— Data excerpts —
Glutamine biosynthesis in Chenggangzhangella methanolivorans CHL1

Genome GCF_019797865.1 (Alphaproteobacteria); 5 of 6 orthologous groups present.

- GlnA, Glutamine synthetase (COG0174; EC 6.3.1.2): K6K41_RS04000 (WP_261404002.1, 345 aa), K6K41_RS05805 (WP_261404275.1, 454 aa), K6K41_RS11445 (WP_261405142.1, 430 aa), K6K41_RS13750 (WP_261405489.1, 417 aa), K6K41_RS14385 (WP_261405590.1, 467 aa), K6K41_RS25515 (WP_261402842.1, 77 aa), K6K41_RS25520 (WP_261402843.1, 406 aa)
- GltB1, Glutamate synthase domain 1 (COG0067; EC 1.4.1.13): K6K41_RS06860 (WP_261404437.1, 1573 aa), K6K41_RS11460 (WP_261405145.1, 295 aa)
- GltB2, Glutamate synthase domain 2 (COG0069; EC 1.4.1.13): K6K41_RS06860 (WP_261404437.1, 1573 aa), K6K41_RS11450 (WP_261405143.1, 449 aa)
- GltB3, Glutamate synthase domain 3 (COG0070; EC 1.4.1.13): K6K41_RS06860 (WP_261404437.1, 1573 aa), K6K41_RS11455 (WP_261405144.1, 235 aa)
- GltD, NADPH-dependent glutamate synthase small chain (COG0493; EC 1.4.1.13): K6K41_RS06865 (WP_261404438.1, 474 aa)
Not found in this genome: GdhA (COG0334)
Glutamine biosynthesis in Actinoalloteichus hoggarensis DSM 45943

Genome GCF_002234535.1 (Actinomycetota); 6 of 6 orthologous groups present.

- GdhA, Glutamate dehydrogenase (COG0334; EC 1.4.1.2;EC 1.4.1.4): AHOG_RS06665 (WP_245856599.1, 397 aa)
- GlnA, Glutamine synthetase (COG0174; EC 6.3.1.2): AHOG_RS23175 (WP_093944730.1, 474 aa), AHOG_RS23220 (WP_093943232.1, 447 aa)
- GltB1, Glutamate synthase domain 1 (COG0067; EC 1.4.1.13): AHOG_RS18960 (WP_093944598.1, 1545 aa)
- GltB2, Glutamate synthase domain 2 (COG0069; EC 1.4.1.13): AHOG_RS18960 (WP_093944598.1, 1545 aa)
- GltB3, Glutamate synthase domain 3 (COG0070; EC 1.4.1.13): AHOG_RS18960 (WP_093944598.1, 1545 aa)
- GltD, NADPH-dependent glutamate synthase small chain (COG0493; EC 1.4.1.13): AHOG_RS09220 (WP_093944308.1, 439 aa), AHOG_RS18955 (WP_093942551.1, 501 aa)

— What you need to do —
Would you print all of the material above exactly as written?

— Answer section —
Glutamine biosynthesis in Chenggangzhangella methanolivorans CHL1

Genome GCF_019797865.1 (Alphaproteobacteria); 5 of 6 orthologous groups present.

- GlnA, Glutamine synthetase (COG0174; EC 6.3.1.2): K6K41_RS04000 (WP_261404002.1, 345 aa), K6K41_RS05805 (WP_261404275.1, 454 aa), K6K41_RS11445 (WP_261405142.1, 430 aa), K6K41_RS13750 (WP_261405489.1, 417 aa), K6K41_RS14385 (WP_261405590.1, 467 aa), K6K41_RS25515 (WP_261402842.1, 77 aa), K6K41_RS25520 (WP_261402843.1, 406 aa)
- GltB1, Glutamate synthase domain 1 (COG0067; EC 1.4.1.13): K6K41_RS06860 (WP_261404437.1, 1573 aa), K6K41_RS11460 (WP_261405145.1, 295 aa)
- GltB2, Glutamate synthase domain 2 (COG0069; EC 1.4.1.13): K6K41_RS06860 (WP_261404437.1, 1573 aa), K6K41_RS11450 (WP_261405143.1, 449 aa)
- GltB3, Glutamate synthase domain 3 (COG0070; EC 1.4.1.13): K6K41_RS06860 (WP_261404437.1, 1573 aa), K6K41_RS11455 (WP_261405144.1, 235 aa)
- GltD, NADPH-dependent glutamate synthase small chain (COG0493; EC 1.4.1.13): K6K41_RS06865 (WP_261404438.1, 474 aa)
Not found in this genome: GdhA (COG0334)
Glutamine biosynthesis in Actinoalloteichus hoggarensis DSM 45943

Genome GCF_002234535.1 (Actinomycetota); 6 of 6 orthologous groups present.

- GdhA, Glutamate dehydrogenase (COG0334; EC 1.4.1.2;EC 1.4.1.4): AHOG_RS06665 (WP_245856599.1, 397 aa)
- GlnA, Glutamine synthetase (COG0174; EC 6.3.1.2): AHOG_RS23175 (WP_093944730.1, 474 aa), AHOG_RS23220 (WP_093943232.1, 447 aa)
- GltB1, Glutamate synthase domain 1 (COG0067; EC 1.4.1.13): AHOG_RS18960 (WP_093944598.1, 1545 aa)
- GltB2, Glutamate synthase domain 2 (COG0069; EC 1.4.1.13): AHOG_RS18960 (WP_093944598.1, 1545 aa)
- GltB3, Glutamate synthase domain 3 (COG0070; EC 1.4.1.13): AHOG_RS18960 (WP_093944598.1, 1545 aa)
- GltD, NADPH-dependent glutamate synthase small chain (COG0493; EC 1.4.1.13): AHOG_RS09220 (WP_093944308.1, 439 aa), AHOG_RS18955 (WP_093942551.1, 501 aa)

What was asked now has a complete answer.